**ACTIVITY**
Work out how many lines in the entries below include the word "proton". Give nothing but the number.

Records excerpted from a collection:

Heme synthesis in Escherichia coli 536A
Subsystem of AGORA2 Escherichia coli 536A, a genome-scale metabolic model of Escherichia coli 536A, version 2.01. It holds 9 reactions and 8 genes.

1. Ferrochelatase, Cytosol
   Fe2+ + Protoporphyrin → 2 proton + Protoheme  (cytosol)
   Genes: Escherichia_coli_536A__.RAST.CDS.3000

2. Heme O synthase, EC 2.5.1.-
   Farnesyl diphosphate + Water + Protoheme → Heme O + Diphosphate  (cytosol)
   Genes: Escherichia_coli_536A__.RAST.CDS.2950

3. glutamate-1-semialdehyde aminotransferase, EC 5.4.3.8
   L-Glutamate 1-semialdehyde ⇌ 5-Amino-4-oxopentanoate  (cytosol)
   Genes: Escherichia_coli_536A__.RAST.CDS.530

4. Porphobilinogen Synthase, EC 4.2.1.24
   2 5-Amino-4-oxopentanoate → 2 Water + proton + Porphobilinogen  (cytosol)
   Genes: Escherichia_coli_536A__.RAST.CDS.3513

5. Hydroxymethylbilane Synthase, EC 2.5.1.61, 4.3.1.8
   Water + 4 Porphobilinogen → Hydroxymethylbilane + 4 Ammonium  (cytosol)
   Genes: Escherichia_coli_536A__.RAST.CDS.1780

6. Uroporphyrinogen-Iii Synthase, EC 4.2.1.75
   Hydroxymethylbilane → Water + Uroporphyrinogen III  (cytosol)
   Genes: Escherichia_coli_536A__.RAST.CDS.1781

7. Uroporphyrinogen Decarboxylase (Uroporphyrinogen Iii), EC 4.1.1.37
   4 proton + Uroporphyrinogen III → 4 Carbon dioxide + Coproporphyrinogen III  (cytosol)
   Genes: Escherichia_coli_536A__.RAST.CDS.4417

8. Coproporphyrinogen Oxidase (O2 Required), EC 1.3.3.3
   Coproporphyrinogen III + 2 proton + O2 → 2 Carbon dioxide + 2 Water + Protoporphyrinogen IX  (cytosol)
   Genes: Escherichia_coli_536A__.RAST.CDS.3433

9. uroporphyrinogen decarboxylase (uroporphyrinogen I), EC 4.1.1.37
   UroporphyrinogenI + 4 proton → 4 Carbon dioxide + Coproporphyrinogen I  (cytosol)
   Genes: Escherichia_coli_536A__.RAST.CDS.4417

Genes: Escherichia_coli_536A__.RAST.CDS.3433, Escherichia_coli_536A__.RAST.CDS.3000, Escherichia_coli_536A__.RAST.CDS.530, Escherichia_coli_536A__.RAST.CDS.2950, Escherichia_coli_536A__.RAST.CDS.1780, Escherichia_coli_536A__.RAST.CDS.3513, Escherichia_coli_536A__.RAST.CDS.1781, Escherichia_coli_536A__.RAST.CDS.4417
EPlOGLG00000023087 ORGLA10G0012600 ORGLA11G0049300 ORGLA01G0324100 ORGLA11G0074000 EPlOGLG00000021962 ORGLA06G0161500 ORGLA12G0049400 ORGLA11G0184300 ORGLA11G0002300 EPlOGLG00000032619 ORGLA07G0002200 ORGLA10G0094000 EPlOGLG00000040109 ORGLA06G0094900 ORGLA04G0135400 ORGLA05G0058900 ORGLA07G0001300 EPlOGLG00000032710 ORGLA09G0008100 ORGLA12G0044800 ORGLA07G0201700 ORGLA01G0060100 ORGLA02G0342800 ORGLA11G0164500
ORGLA04G0176200 ORGLA07G0096000 EPlOGLG00000020114 EPlOGLG00000002246 ORGLA02G0313800 EPlOGLG00000032424 ORGLA04G0052100 ORGLA04G0270200 ORGLA12G0148000 EPlOGLG00000015405 EPlOGLG00000010172 EPlOGLG00000001014 EPlOGLG00000004458 ORGLA10G0066000 EPlOGLG00000002811 EPlOGLG00000015711 ORGLA03G0056600 ORGLA03G0199700 ORGLA09G0134800 ORGLA03G0201300 EPlOGLG00000027733 EPlOGLG00000022226 EPlOGLG00000039065 ORGLA08G0154900 ORGLA01G0057100
EPlOGLG00000032490 ORGLA08G0118600 ORGLA12G0006800 EPlOGLG00000015591 ORGLA08G0234100 ORGLA01G0267200 EPlOGLG00000030051 EPlOGLG00000039605 EPlOGLG00000027082 ORGLA12G0200500 ORGLA01G0026400 ORGLA11G0085800 EPlOGLG00000032403 ORGLA07G0024000 ORGLA08G0031300 EPlOGLG00000032445 EPlOGLG00000035028 ORGLA03G0227800 ORGLA01G0282800 ORGLA12G0096000 ORGLA05G0062800 EPlOGLG00000008958 EPlOGLG00000001618 ORGLA10G0144200 ORGLA11G0122200
EPlOGLG00000014892 ORGLA08G0006100 ORGLA08G0225500 EPlOGLG00000025513 EPlOGLG00000011365 ORGLA01G0246000 ORGLA06G0060500 EPlOGLG00000013430 ORGLA09G0114900 ORGLA02G0213200 EPlOGLG00000021556 EPlOGLG00000009059 ORGLA12G0160800 EPlOGLG00000005352 ORGLA02G0143200 ORGLA06G0008800 ORGLA01G0064400 EPlOGLG00000005865 ORGLA03G0079900 ORGLA03G0274700 ORGLA10G0150200 ORGLA01G0074300 ORGLA02G0114200 ORGLA02G0315500 ORGLA03G0150700
ORGLA06G0296600 EPlOGLG00000000843 EPlOGLG00000033007 ORGLA02G0319700 ORGLA03G0404900 EPlOGLG00000001858 EPlOGLG00000035061 ORGLA12G0116100 ORGLA05G0163000 EPlOGLG00000012978 ORGLA03G0259900 ORGLA12G0122800 ORGLA03G0194300 EPlOGLG00000008604 ORGLA03G0328100 EPlOGLG00000032489 ORGLA07G0215400 ORGLA06G0078600 EPlOGLG00000019092 EPlOGLG00000029346 EPlOGLG00000021646 ORGLA02G0028400 EPlOGLG00000035486 ORGLA03G0256600 ORGLA09G0063700
ORGLA02G0317800 EPlOGLG00000029911 ORGLA05G0053000 ORGLA08G0010100 ORGLA03G0408300 ORGLA02G0253600 EPlOGLG00000004172 ORGLA10G0128200 ORGLA12G0182200 ORGLA07G0258800 ORGLA07G0005200 ORGLA08G0069500 EPlOGLG00000032473 ORGLA02G0227000 ORGLA02G0061300 EPlOGLG00000011540 ORGLA04G0105300 ORGLA05G0073900 ORGLA12G0014100 EPlOGLG00000021656 ORGLA02G0032800 ORGLA01G0353800 EPlOGLG00000013214 ORGLA11G0056400 ORGLA05G0194300
ORGLA04G0154000 EPlOGLG00000039996 EPlOGLG00000012016 ORGLA06G0221100 EPlOGLG00000021543 G27-6 EPlOGLG00000034536 ORGLA11G0222000 ORGLA03G0143200 EPlOGLG00000039674 ORGLA04G0116700 ORGLA01G0033200 ORGLA04G0079900 ORGLA02G0213900 ORGLA12G0006700 EPlOGLG00000003443 ORGLA03G0160300 ORGLA05G0131900 EPlOGLG00000032807 ORGLA03G0028400 EPlOGLG00000019016 ORGLA04G0159900 ORGLA01G0263700 ORGLA09G0152100 EPlOGLG00000017867
EPlOGLG00000032413 EPlOGLG00000004218 EPlOGLG00000006076 ORGLA07G0207400 ORGLA03G0006600 ORGLA06G0171800 ORGLA08G0003600 ORGLA09G0063200 EPlOGLG00000004763 ORGLA01G0353400 ORGLA01G0196600 ORGLA09G0049100 ORGLA01G0032900 ORGLA09G0088200 ORGLA03G0315700 ORGLA12G0109400 ORGLA04G0039300 EPlOGLG00000039352 EPlOGLG00000006320 ORGLA12G0154200 ORGLA02G0244900 EPlOGLG00000035941 EPlOGLG00000027532 ORGLA12G0084000 ORGLA07G0067800
EPlOGLG00000028642 ORGLA01G0098500 ORGLA06G0023500 ORGLA03G0378900 ORGLA02G0291000 ORGLA04G0257000 ORGLA07G0099800 ORGLA04G0257400 EPlOGLG00000037961 EPlOGLG00000035840 ORGLA06G0179500 EPlOGLG00000041002 ORGLA05G0229400 EPlOGLG00000032539 ORGLA07G0213400 EPlOGLG00000037598 EPlOGLG00000035876 EPlOGLG00000035833 ORGLA10G0136100 ORGLA04G0234200 EPlOGLG00000036297 ORGLA05G0109200 ORGLA12G0107900 ORGLA07G0196100 ORGLA02G0198200
ORGLA01G0321900 EPlOGLG00000031203 ORGLA03G0334800 ORGLA02G0158600 ORGLA04G0260200 EPlOGLG00000032650 ORGLA06G0190000 ORGLA08G0143100 ORGLA07G0145600 ORGLA11G0182200 ORGLA08G0184300 EPlOGLG00000031857 EPlOGLG00000016297 EPlOGLG00000029162 ORGLA05G0012600 EPlOGLG00000031550 EPlOGLG00000018013 EPlOGLG00000020284 ORGLA03G0330700 ORGLA05G0023100 ORGLA02G0278200 ORGLA06G0146100 ORGLA09G0008500 ORGLA11G0189300 ORGLA04G0232400
ORGLA04G0072100 EPlOGLG00000030532 ORGLA03G0032300 ORGLA11G0140800 ORGLA01G0346000 EPlOGLG00000001848 ORGLA08G0029500 ORGLA05G0098500 ORGLA05G0146700 ORGLA09G0054200 EPlOGLG00000001228 ORGLA06G0089600 ORGLA04G0178200 ORGLA05G0106900 ORGLA02G0148300 ORGLA05G0110900 ORGLA06G0142300 ORGLA05G0186900 ORGLA07G0247900 EPlOGLG00000035869 EPlOGLG00000033688 EPlOGLG00000024239 ORGLA03G0387600 ORGLA08G0010900 ORGLA09G0075900
ORGLA04G0092000 ORGLA07G0068500 ORGLA03G0318600 ORGLA06G0180000 EPlOGLG00000032677 EPlOGLG00000000987 ORGLA12G0145500 ORGLA07G0115400 ORGLA03G0008600 EPlOGLG00000001338 ORGLA11G0079800 ORGLA11G0181900 ORGLA02G0356100 ORGLA05G0033000 ORGLA01G0016000 EPlOGLG00000033146 EPlOGLG00000002120 ORGLA05G0045500 EPlOGLG00000011462 ORGLA04G0125400 EPlOGLG00000031678 ORGLA10G0101400 ORGLA12G0148900 ORGLA03G0138400 ORGLA09G0072900
EPlOGLG00000019993 ORGLA07G0265500 ORGLA03G0106500 EPlOGLG00000032456 ORGLA07G0029600 EPlOGLG00000032408 EPlOGLG00000021664 ORGLA09G0080200 ORGLA03G0099100 ORGLA06G0202800 EPlOGLG00000003296 ORGLA06G0151200 ORGLA12G0201400 ORGLA08G0125300 ORGLA03G0379800 EPlOGLG00000032502 EPlOGLG00000021225 ORGLA02G0112100 ORGLA09G0028900 EPlOGLG00000022389 ORGLA03G0157500 ORGLA10G0139500 ORGLA05G0089700 ORGLA01G0346300 ORGLA09G0072800
ORGLA01G0085600 EPlOGLG00000040588 EPlOGLG00000035926 ORGLA03G0218600 ORGLA10G0151800 ORGLA03G0213600 ORGLA01G0395700 EPlOGLG00000009757 ORGLA01G0321600 ORGLA02G0054200 ORGLA01G0149800 EPlOGLG00000031149 ORGLA04G0004900 ORGLA03G0053400 EPlOGLG00000021626 EPlOGLG00000001051 ORGLA01G0194900 ORGLA01G0103000 ORGLA08G0161500 ORGLA07G0171600 ORGLA12G0158800 ORGLA01G0335900 ORGLA02G0279900 ORGLA09G0084400 EPlOGLG00000021528
ORGLA02G0119800 ORGLA03G0111500 EPlOGLG00000032707 ORGLA12G0021000 EPlOGLG00000030752 ORGLA07G0097100 EPlOGLG00000021503 ORGLA09G0142400 ORGLA12G0116000 EPlOGLG00000032669 ORGLA02G0334000 ORGLA05G0049700 ORGLA05G0226200 ORGLA06G0287300 EPlOGLG00000035861 ORGLA06G0018000 EPlOGLG00000029440 EPlOGLG00000035916 ORGLA01G0264400 EPlOGLG00000015488 ORGLA12G0153100 EPlOGLG00000004281 ORGLA06G0089200 EPlOGLG00000001972 EPlOGLG00000013584
ORGLA07G0072400 EPlOGLG00000031491 EPlOGLG00000035936 ORGLA08G0126100 EPlOGLG00000001437 EPlOGLG00000035023 EPlOGLG00000018705 ORGLA10G0055900 ORGLA04G0088300 EPlOGLG00000014585 ORGLA07G0201800 EPlOGLG00000015723 EPlOGLG00000027946 EPlOGLG00000026454 EPlOGLG00000018863 ORGLA01G0359000 ORGLA02G0041000 EPlOGLG00000034945 EPlOGLG00000032667 EPlOGLG00000032541 EPlOGLG00000035142 ORGLA03G0010400 ORGLA07G0050600 ORGLA02G0311300 ORGLA10G0073100
ORGLA03G0103800 ORGLA07G0224300 ORGLA04G0261300 EPlOGLG00000029376 EPlOGLG00000035889 ORGLA03G0265600 ORGLA10G0103000 EPlOGLG00000003945 EPlOGLG00000036073 ORGLA05G0031400 ORGLA09G0056800 ORGLA09G0164400 EPlOGLG00000038033 EPlOGLG00000028164 EPlOGLG00000035924 ORGLA10G0032600 EPlOGLG00000031047 ORGLA11G0146600 EPlOGLG00000036115 ORGLA12G0038800 ORGLA10G0054100 ORGLA07G0198900 ORGLA02G0084400 ORGLA08G0019800 ORGLA06G0161700
EPlOGLG00000032551 EPlOGLG00000021577 ORGLA01G0113500 EPlOGLG00000018085 ORGLA01G0375900 ORGLA07G0122300 EPlOGLG00000023950 EPlOGLG00000034400 ORGLA02G0245000 ORGLA07G0183900 ORGLA02G0014600 ORGLA02G0027400 EPlOGLG00000019899 EPlOGLG00000014389 ORGLA10G0119100 EPlOGLG00000032460 ORGLA02G0325700 ORGLA04G0135300 EPlOGLG00000028943 ORGLA03G0047100 ORGLA01G0325600 ORGLA01G0335500 EPlOGLG00000012649 ORGLA04G0120800 ORGLA12G0009900
ORGLA02G0194300 EPlOGLG00000005488 ORGLA08G0108000 EPlOGLG00000025990 EPlOGLG00000014950 ORGLA03G0212900 ORGLA07G0150700 EPlOGLG00000032482 ORGLA02G0081000 EPlOGLG00000032461 ORGLA12G0026000 ORGLA10G0126300 ORGLA12G0048100 ORGLA03G0102800 ORGLA06G0105800 ORGLA03G0165800 ORGLA02G0290700 ORGLA02G0005600 EPlOGLG00000035556 ORGLA05G0149500 ORGLA02G0113300 EPlOGLG00000019818 EPlOGLG00000031360 ORGLA05G0114800 ORGLA11G0141500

**SOLUTION TO THIS PROBLEM**
5